Top of Record excerpts
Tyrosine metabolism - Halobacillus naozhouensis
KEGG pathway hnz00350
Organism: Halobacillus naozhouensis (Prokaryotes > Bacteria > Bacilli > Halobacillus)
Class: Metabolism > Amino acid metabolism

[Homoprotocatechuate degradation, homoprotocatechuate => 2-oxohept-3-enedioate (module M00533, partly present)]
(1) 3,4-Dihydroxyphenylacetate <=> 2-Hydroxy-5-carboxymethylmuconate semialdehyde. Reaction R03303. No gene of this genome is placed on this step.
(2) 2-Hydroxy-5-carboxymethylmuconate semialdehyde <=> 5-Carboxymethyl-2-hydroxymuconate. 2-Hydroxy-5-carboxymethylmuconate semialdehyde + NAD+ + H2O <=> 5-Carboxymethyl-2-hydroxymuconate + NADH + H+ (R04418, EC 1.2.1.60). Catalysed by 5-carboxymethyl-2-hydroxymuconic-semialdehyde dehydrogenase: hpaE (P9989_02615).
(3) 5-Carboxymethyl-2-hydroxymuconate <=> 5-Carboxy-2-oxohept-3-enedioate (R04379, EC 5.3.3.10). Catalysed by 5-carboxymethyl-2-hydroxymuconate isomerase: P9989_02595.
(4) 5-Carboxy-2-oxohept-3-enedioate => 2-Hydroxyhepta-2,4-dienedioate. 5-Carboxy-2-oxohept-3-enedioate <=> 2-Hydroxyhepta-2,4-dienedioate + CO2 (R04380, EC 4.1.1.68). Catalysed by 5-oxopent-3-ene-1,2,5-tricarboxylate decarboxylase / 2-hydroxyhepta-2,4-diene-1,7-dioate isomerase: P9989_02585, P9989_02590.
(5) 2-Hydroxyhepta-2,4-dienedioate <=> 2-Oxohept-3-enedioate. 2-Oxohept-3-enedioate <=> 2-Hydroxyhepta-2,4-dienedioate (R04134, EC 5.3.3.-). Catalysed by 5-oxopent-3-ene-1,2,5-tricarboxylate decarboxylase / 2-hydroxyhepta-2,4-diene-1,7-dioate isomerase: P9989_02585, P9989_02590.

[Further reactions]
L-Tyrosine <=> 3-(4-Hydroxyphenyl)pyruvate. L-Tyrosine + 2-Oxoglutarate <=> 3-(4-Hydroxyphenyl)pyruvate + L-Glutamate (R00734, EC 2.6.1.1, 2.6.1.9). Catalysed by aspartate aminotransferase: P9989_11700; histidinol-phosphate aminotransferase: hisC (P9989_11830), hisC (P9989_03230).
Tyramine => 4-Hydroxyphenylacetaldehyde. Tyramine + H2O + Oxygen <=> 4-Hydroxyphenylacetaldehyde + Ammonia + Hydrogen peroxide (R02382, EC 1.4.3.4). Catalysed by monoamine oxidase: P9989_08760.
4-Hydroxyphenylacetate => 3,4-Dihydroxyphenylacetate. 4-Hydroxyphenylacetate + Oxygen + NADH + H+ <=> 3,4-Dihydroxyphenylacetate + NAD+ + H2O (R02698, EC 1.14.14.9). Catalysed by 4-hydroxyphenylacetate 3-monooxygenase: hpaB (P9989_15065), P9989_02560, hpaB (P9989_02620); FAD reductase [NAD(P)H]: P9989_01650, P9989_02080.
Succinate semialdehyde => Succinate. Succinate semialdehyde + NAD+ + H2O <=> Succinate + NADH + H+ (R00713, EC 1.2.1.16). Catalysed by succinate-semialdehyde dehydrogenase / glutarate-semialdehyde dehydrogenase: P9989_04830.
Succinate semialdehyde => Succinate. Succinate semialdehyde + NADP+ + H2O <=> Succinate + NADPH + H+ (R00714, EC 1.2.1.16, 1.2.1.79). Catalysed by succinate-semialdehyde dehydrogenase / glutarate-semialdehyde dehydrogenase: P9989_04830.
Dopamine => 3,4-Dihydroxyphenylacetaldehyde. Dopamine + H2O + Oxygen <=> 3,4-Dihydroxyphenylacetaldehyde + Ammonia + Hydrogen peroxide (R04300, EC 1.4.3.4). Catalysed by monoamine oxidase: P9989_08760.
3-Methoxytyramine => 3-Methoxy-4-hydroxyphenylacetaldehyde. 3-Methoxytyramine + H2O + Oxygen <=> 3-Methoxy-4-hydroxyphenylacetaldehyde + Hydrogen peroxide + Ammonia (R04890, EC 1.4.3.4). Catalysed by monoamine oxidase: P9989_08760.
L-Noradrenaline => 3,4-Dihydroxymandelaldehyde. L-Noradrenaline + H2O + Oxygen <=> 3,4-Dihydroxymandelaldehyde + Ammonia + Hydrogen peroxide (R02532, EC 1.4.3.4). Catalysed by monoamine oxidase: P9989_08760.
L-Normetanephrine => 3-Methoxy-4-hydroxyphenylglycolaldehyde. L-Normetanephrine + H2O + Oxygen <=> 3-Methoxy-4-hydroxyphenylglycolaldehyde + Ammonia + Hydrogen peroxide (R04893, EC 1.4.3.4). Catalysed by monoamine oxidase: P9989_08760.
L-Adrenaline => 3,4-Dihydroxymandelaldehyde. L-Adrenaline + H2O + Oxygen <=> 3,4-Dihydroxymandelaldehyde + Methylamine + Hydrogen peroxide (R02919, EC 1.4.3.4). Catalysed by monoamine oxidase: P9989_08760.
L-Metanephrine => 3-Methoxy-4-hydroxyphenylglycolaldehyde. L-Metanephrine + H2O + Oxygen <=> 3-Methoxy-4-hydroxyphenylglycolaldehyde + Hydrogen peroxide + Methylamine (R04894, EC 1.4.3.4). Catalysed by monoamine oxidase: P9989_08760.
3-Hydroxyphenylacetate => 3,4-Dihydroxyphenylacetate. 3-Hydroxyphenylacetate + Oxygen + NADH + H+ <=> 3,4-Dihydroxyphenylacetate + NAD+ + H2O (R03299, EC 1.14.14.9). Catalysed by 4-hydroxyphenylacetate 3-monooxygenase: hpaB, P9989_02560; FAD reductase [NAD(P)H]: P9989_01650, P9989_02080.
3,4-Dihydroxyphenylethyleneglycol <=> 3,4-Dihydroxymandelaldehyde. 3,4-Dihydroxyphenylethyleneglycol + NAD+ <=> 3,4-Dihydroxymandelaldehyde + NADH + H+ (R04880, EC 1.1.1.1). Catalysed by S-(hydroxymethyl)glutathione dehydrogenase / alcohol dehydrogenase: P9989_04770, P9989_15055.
Bottom of Record excerpts
▸ What this task involves
From the entries above, extract every line where the word "Methylamine" appears.

▸ Answer box
L-Adrenaline => 3,4-Dihydroxymandelaldehyde. L-Adrenaline + H2O + Oxygen <=> 3,4-Dihydroxymandelaldehyde + Methylamine + Hydrogen peroxide (R02919, EC 1.4.3.4). Catalysed by monoamine oxidase: P9989_08760.
L-Metanephrine => 3-Methoxy-4-hydroxyphenylglycolaldehyde. L-Metanephrine + H2O + Oxygen <=> 3-Methoxy-4-hydroxyphenylglycolaldehyde + Hydrogen peroxide + Methylamine (R04894, EC 1.4.3.4). Catalysed by monoamine oxidase: P9989_08760.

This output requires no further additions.